Data excerpts
Organism: Candida albicans SC5314
Source: Gene Ontology annotations
Aspect: molecular function
Evidence codes: IBA biological aspect of ancestor

Genes annotated directly (2):
- PEX14 (Pex14p): enables, IBA
- CAALFM_C307130WA (cornichon family protein): enables, IBA

Further genes annotated to more specific terms (3):
CAG1, GPA2, PRA1

GO term: signaling receptor binding
Binding to one or more specific sites on a receptor molecule, a macromolecule that undergoes combination with a hormone, neurotransmitter, drug or intracellular messenger to initiate a change in cell function.
Identifier: GO:0005102
Parent terms: is a protein binding
Child terms with annotated genes: G protein-coupled receptor binding (2); integrin binding (1)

**Task brief**
Can you write out the lines above, from the first one through the one containing "GO term: signaling receptor binding", exactly as they appear and nothing more?

**Response area**
Organism: Candida albicans SC5314
Source: Gene Ontology annotations
Aspect: molecular function
Evidence codes: IBA biological aspect of ancestor

Genes annotated directly (2):
- PEX14 (Pex14p): enables, IBA
- CAALFM_C307130WA (cornichon family protein): enables, IBA

Further genes annotated to more specific terms (3):
CAG1, GPA2, PRA1

GO term: signaling receptor binding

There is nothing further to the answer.